Первый день войны я встретил в деревне, в доме своего деда, участника Русско-японской и Первой мировой войны. Он не дожил до Великой Отечественной. Жива была бабушка. Вместе с ней в доме деда жили ее дочь Марфа (моя тетя), зять Владимир и четыре внучки (мои двоюродные сестренки — все дошкольницы). К ним я приехал на каникулы из города. Деревушка — 66 дворов, из которых 52 — колхоз \»Оборона\», остальные 14 — индхозы (индивидуальные хозяйства). Каждый двор — натуральное хозяйство, в котором все для жизни семьи ею же производится (кроме зерна и соломы, которые на трудодни выдает колхоз, как конечный продукт общего коллективного труда). А у индхозовцев и они собственного производства. Натуральное хозяйство — это бесконечный, изнуряющий, малопроизводительный труд. Вот, к примеру, цепь операций по изготовлению одежды: посев конопли на приусадебном участке, продергивание поскони (мужских особей) после завершения опыления женских, увязка их в снопики и плотики и погружение на замачивание в пруд, такая же операция после созревания матеры и обмолота, далее вытаскивание вымоченных снопиков из воды, сушка на ветру и солнце, отделение волокна от костры на деревянных мялках, увязка волокна (пеньки) в кудели, пряжа нитей на прялках, тканье холстов на самодельных деревянных станках, отбеливание холстов на снегу и солнце, крашение, кройка, шитье вручную (на руках) иголкой с ниткой (швейных машинок в деревне не было). Одежда, пошитая из тканей фабричного производства, была редкостью. Она была праздничной, выходной. Обувь — лапти, к которым в весеннюю слякоть подшивались каблучная и носочная деревянные плашки. Зимой — те же лапти, но обуваемые не на холщовые портянки, а на грубошерстные онучи. Валенки — выходная обувь, не рабочая. Летом выходной, праздничной обувью были резиновые галоши у женщин, а у мужиков — кожаные смазанные дегтем сапоги.

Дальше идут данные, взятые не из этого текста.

Step 14. State transition
Equation: PKCs => PKCs {active}
Takes place in: intracellular
Enzyme or catalyst: Complex (TRADD/RAIDD/ TRAF2/RIP) {active}
Where:
  PKCs: family of Homo sapiens PRKCQ, PRKCH, PRKCB, PRKCG, PRKCA, PRKCD, PRKCE; Bos taurus PRKCE, PRKCQ, PRKCG, PRKCB, PRKCH; Caenorhabditis briggsae A0AAE9D595; Caenorhabditis elegans tpa-1, pkc-1; Canis lupus familiaris PRKCD, PRKCH, PRKCQ; Drosophila melanogaster Pkc53E; Gallus gallus PRKCE; Macaca mulatta PRKCQ, PRKCB, PRKCE, PRKCA, PRKCG; Monodelphis domestica A0A5F8GDI8, F6RA79; Mus musculus Prkca, Prkcg, Prkcd, Prkcb, Prkce, Prkch, Prkcq; Pan troglodytes PRKCH, PRKCB, PRKCE, PRKCA; Rattus norvegicus Prkcd, Prkcq, Prkcg, Prkch, Prkce; Xenopus tropicalis prkcb
Next: step 39

Step 15. State transition
Equation: Caspase 10 => Caspase 10 {active}
Takes place in: intracellular
Enzyme or catalyst: Complex (TRADD/RAIDD/ TRAF2/RIP) {active}
Negative regulators: Flip {active}

Step 16. Heterodimer association
Equation: FADD {active} + TRADD {active} => Complex (FADD/TRADD) {active}
Takes place in: intracellular
Enzyme or catalyst: Complex (TNFR1/TNF) {active}
Where:
  Complex (FADD/TRADD) {active} = complex of FADD, TRADD
Next: step 17, step 21

Step 17. State transition
Equation: Caspase 8 => Caspase 8 {active}
Takes place in: intracellular
Enzyme or catalyst: Complex (FADD/TRADD) {active}
Negative regulators: SODD {active}
Where:
  SODD: family of Homo sapiens BAG4; Macaca mulatta BAG4; Mus musculus Bag4; Pan troglodytes BAG4
Next: step 18, step 19, step 20, step 34

Step 18. State transition
Equation: Caspase 7 => Caspase 7 {active}
Takes place in: intracellular
Enzyme or catalyst: Caspase 10 {active} | Caspase 8 {active}
Where:
  Caspase 7: family of Homo sapiens CASP7; Bos taurus CASP7; Macaca mulatta CASP7; Pan troglodytes CASP7; Rattus norvegicus Casp7
Next: step 61, Pro-apoptotic, Pro-apoptotic

Step 19. State transition
Equation: Caspase 3 => Caspase 3 {active}
Takes place in: intracellular
Enzyme or catalyst: Caspase 8 {active} | Caspase 10 {active}
Where:
  Caspase 3: family of Homo sapiens CASP3; Canis lupus familiaris CASP3; Danio rerio casp3a; Gallus gallus CASP3; Macaca mulatta CASP3; Mus musculus Casp3; Rattus norvegicus Casp3
Next: step 61, Pro-apoptotic, Pro-apoptotic

Step 20. State transition
Equation: Caspase 3 => Caspase 3 {active}
Takes place in: intracellular
Enzyme or catalyst: Caspase 8 {active} | Caspase 10 {active}
Next: step 61, Pro-apoptotic, Pro-apoptotic

Step 21. State transition
Equation: Caspase 10 => Caspase 10 {active}
Takes place in: intracellular
Enzyme or catalyst: Complex (FADD/TRADD) {active}
Negative regulators: SODD {active}

Step 22. Heterodimer association
Equation: Complex (TNFR1/TNF) {active} + MADD => Complex (TNFR1/TNF/ MADD) {active}
Takes place in: intracellular
Where:
  MADD: family of Homo sapiens MADD; Bos taurus MADD; Canis lupus familiaris MADD; Macaca mulatta MADD; Mus musculus Madd; Pan troglodytes MADD; Rattus norvegicus Madd
  Complex (TNFR1/TNF/ MADD) {active} = complex of TNF, MADD, 3 TNFR1
Next: step 23

Step 23. State transition
Equation: ASK1 => ASK1 {active}
Takes place in: intracellular
Enzyme or catalyst: Complex (FAS/DAXX/ FADD/FAS ligand) {active} | Complex (TNFR1/TNF/ MADD) {active}
Next: step 24, step 25, step 28

Step 24. State transition
Equation: MKK7 => MKK7 {active}
Takes place in: intracellular
Enzyme or catalyst: MEKK1 {active} | ASK1 {active}
Where:
  MKK7: family of Homo sapiens MAP2K7; Mus musculus Map2k7; Pan troglodytes MAP2K7; Rattus norvegicus Map2k7
Next: step 29

Step 25. State transition
Equation: MKK3 => MKK3 {active}
Takes place in: intracellular
Enzyme or catalyst: ASK1 {active}
Where:
  MKK3: family of Homo sapiens MAP2K3; Mus musculus Map2k3; Ornithorhynchus anatinus MAP2K3; Rattus norvegicus Map2k3
Next: step 26

Step 26. State transition
Equation: MAPK => MAPK {active}
Takes place in: intracellular
Enzyme or catalyst: MKK3 {active}
Where:
  MAPK: family of Homo sapiens MAPK1, MAPK3; Arabidopsis thaliana MPK10, MPK13, MPK7, MPK4, MPK1, MPK14, MPK2, MPK3, MPK11, MPK6; Aspergillus nidulans FGSC A4 mpkB; Bos taurus MAPK3; Caenorhabditis elegans mpk-1; Candida albicans SC5314 CEK1; Canis lupus familiaris A0A8I3NHW4, MAPK1; Chlamydomonas reinhardtii CHLRE_01g010000v5; Danio rerio mapk1, mapk3; Macaca mulatta MAPK1, MAPK3; Monodelphis domestica F7E823, MAPK1, MAPK3; Mus musculus Mapk1, Mapk3; Mycosarcoma maydis UMAG_03305; Neurospora crassa OR74A mak-2; Oryza sativa Japonica Group MPK1, MPK5, MPK4, MPK3; Pan troglodytes MAPK1, MAPK3; Parastagonospora nodorum SN15 A0A7U2HYS4; Rattus norvegicus Mapk1, Mapk3; Saccharomyces cerevisiae S288C FUS3, KSS1; Schizosaccharomyces pombe 972h- spk1; Sclerotinia sclerotiorum 1980 UF-70 SS1G_11866
Next: step 27

Step 27. State transition
Equation: ATF => ATF {active}
Takes place in: nucleus
Enzyme or catalyst: MAPK {active} [intracellular]
Where:
  ATF: family of Homo sapiens JDP2, ATF2, ATF1, CREM, ATF4, ATF6, ATF7, ATF3, ATF6B; Bos taurus CREB1, ATF7, ATF1; Canis lupus familiaris ATF2, ATF3, LOC607149; Gallus gallus RCJMB04_15e18, ATF2, ATF4; Macaca mulatta ATF3, ATF1, ATF6, ATF7; Monodelphis domestica CREB1, CREM, F7BRQ2, ATF2; Mus musculus Atf1, Crem, Atf6, Atf3, Atf4, Atf6b, Atf2, Atf7, Jdp2; Ornithorhynchus anatinus ATF3; Pan troglodytes ATF2, JDP2, ATF4, ATF3, ATF6B, ATF6, ATF1, ATF7; Rattus norvegicus Atf7, Creb1, Atf4, Atf6b, Atf3, Jdp2, Atf6
Next: Pro-apoptotic

Step 28. State transition
Equation: SEK1 => SEK1 {active}
Takes place in: intracellular
Enzyme or catalyst: ASK1 {active} | MEKK1 {active}
Where:
  SEK1: family of Homo sapiens MAP2K4; Danio rerio map2k4a; Mus musculus Map2k4
Next: step 29

Step 29. State transition
Equation: JNK => JNK {active}
Takes place in: intracellular
Enzyme or catalyst: SEK1 {active} | MKK7 {active}
Where:
  JNK: family of Homo sapiens MAPK9, MAPK8, MAPK10; Bos taurus MAPK10; Caenorhabditis briggsae A0AAE9EUM1; Caenorhabditis elegans kgb-1, jnk-1, Y51B9A.9, C49C3.10; Canis lupus familiaris MAPK10, MAPK9; Danio rerio mapk8b, mapk10; Drosophila melanogaster bsk; Gallus gallus MAPK9, MAPK10, MAPK8; Macaca mulatta MAPK8, MAPK10; Monodelphis domestica MAPK9; Mus musculus Mapk9, Mapk8, Mapk10; Ornithorhynchus anatinus MAPK9; Pan troglodytes MAPK8, MAPK9; Rattus norvegicus Mapk9, Mapk10
Next: step 30

Step 30. State transition
Equation: Complex (Fos/c-Jun) => Complex (Fos/c-Jun) {active}
Takes place in: nucleus
Enzyme or catalyst: JNK {active} [intracellular]
Where:
  Complex (Fos/c-Jun) = complex of c-Jun, Fos
  c-Jun: family of Homo sapiens JUN; Bos taurus JUN; Gallus gallus JUN; Mus musculus Jun; Rattus norvegicus Jun
  Fos: family of Homo sapiens FOS; Bos taurus FOS; Canis lupus familiaris FOS; Danio rerio fosab; Macaca mulatta FOS; Monodelphis domestica FOS; Mus musculus Fos; Pan troglodytes FOS; Rattus norvegicus Fos; Xenopus tropicalis fos
  Complex (Fos/c-Jun) {active} = complex of Fos, c-Jun
Next: Pro-apoptotic

Step 31. Heterodimer association
Equation: TRAIL-R [intracellular] + TRAIL => Complex (TRAIL-R/TRAIL) {active} [intracellular]
Where:
  TRAIL-R: family of Homo sapiens TNFRSF10D, TNFRSF10B, TNFRSF10C, TNFRSF10A; Mus musculus Tnfrsf10b; Pan troglodytes TNFRSF10D, TNFRSF10C, TNFRSF10B, TNFRSF10A
  TRAIL: family of Homo sapiens TNFSF10; Macaca mulatta TNFSF10; Mus musculus Tnfsf10; Pan troglodytes A0A0U5J5G6
  Complex (TRAIL-R/TRAIL) {active} = complex of TRAIL-R, TRAIL
Next: step 32

Step 32. Known transition omitted
Equation: Complex (TRAIL-R/TRAIL) {active} => Unknown adaptor
Takes place in: intracellular
Next: step 34

Step 33. State transition
Equation: Bcl-2 => Bcl-2 {active}
Takes place in: intracellular
Negative regulators: Blk
Where:
  Bcl-2: family of Homo sapiens BCL2; Bos taurus BCL2; Gallus gallus BCL2; Mus musculus Bcl2; Pan troglodytes BCL2; Rattus norvegicus Bcl2
  Blk: family of Mus musculus Bik; Rattus norvegicus Bik
Next: step 35, step 44, step 34

Step 34. State transition
Equation: Bid [intracellular] => Bid {active} [mitochondrion]
Enzyme or catalyst: Caspase 10 {active} [intracellular] | Caspase 8 {active} [intracellular] | Unknown adaptor [intracellular]
Negative regulators: Bcl-2 {active} [intracellular]
Next: step 44

Step 35. Heterodimer association
Equation: Bik + Bcl-2 {active} => Complex (Bcl-2/Bik)
Takes place in: intracellular
Where:
  Bik: family of Homo sapiens BIK; Mus musculus Bik; Pan troglodytes BIK; Rattus norvegicus Bik
  Complex (Bcl-2/Bik) = complex of Bcl-2, Bik

Step 36. Heterodimer association
Equation: TNF + TNFR2 [intracellular] => Complex (TNFR2/TNF) {active} [intracellular]
Where:
  TNFR2: family of Homo sapiens TNFRSF1B; Macaca mulatta TNFRSF1B; Mus musculus Tnfrsf1b; Pan troglodytes TNFRSF1B; Rattus norvegicus Tnfrsf1b
  Complex (TNFR2/TNF) {active} = complex of TNF, 3 TNFR2
  TNFR2 (as a complex) = complex of TNFR2
Next: step 37

Step 37. Heterodimer association
Equation: Complex (TNFR2/TNF) {active} + TRAF2 {active} => Complex (TNFR2/TNF/ TRAF2) {active}
Takes place in: intracellular
Where:
  Complex (TNFR2/TNF/ TRAF2) {active} = complex of TRAF2, 3 TNFR2, TNF
Next: step 38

Большинство домов деревни — однокомнатные избы, крытые соломой. Как правило, в них не было кроватей, спали на полатях, на печках, на полу (а семьи были многодетными!).

Посуда вся деревянная и глиняная. Изделий из металла — минимум. Двух топоров или двуручных пил не было ни в одном дворе. Зато серпов в каждой семье было по одному на каждого. Ими дети жали хлеба уже с восьми лет.

Вся \»техника\» колхоза состояла из 42 лошадей (в том числе две дежурные — пожарные и одна выездная председателя колхоза), двенадцати двухлемешных конных плугов, девяти самодельных деревянных зубовых борон, двух конных сеялок, двух ручных веялок, амбарных весов и ручного двухцилиндрового пожарного насоса дореволюционного производства, но в отличном состоянии. В колхозе не было ни одной металлической бочки и бидона. Осветительный керосин хранили в стеклянных бутылях.

Невероятно, но факт — первое военное задание собрать и сдать 100 кг металлолома было выполнено с великим трудом. Не было в деревне металла, лошадей не подковывали, не из чего было подковы ковать.

На лошадях пахали землю, боронили, сеяли, свозили снопы на колхозный ток, отвозили зерно в \»Заготзерно\». Все остальные работы выполнялись исключительно вручную: хлеба жали серпами, молотили деревянными цепами, косами-литовками косили траву, горох, чечевицу, вику на сено. Сорняки на плантациях картофеля, свеклы, хмеля, кок-сагыза вырывали из земли руками (мотыг-тяпок ни в одном дворе не было). Вырванную из земли траву в мешках уносили домой на корм личному скоту, сушили как сено.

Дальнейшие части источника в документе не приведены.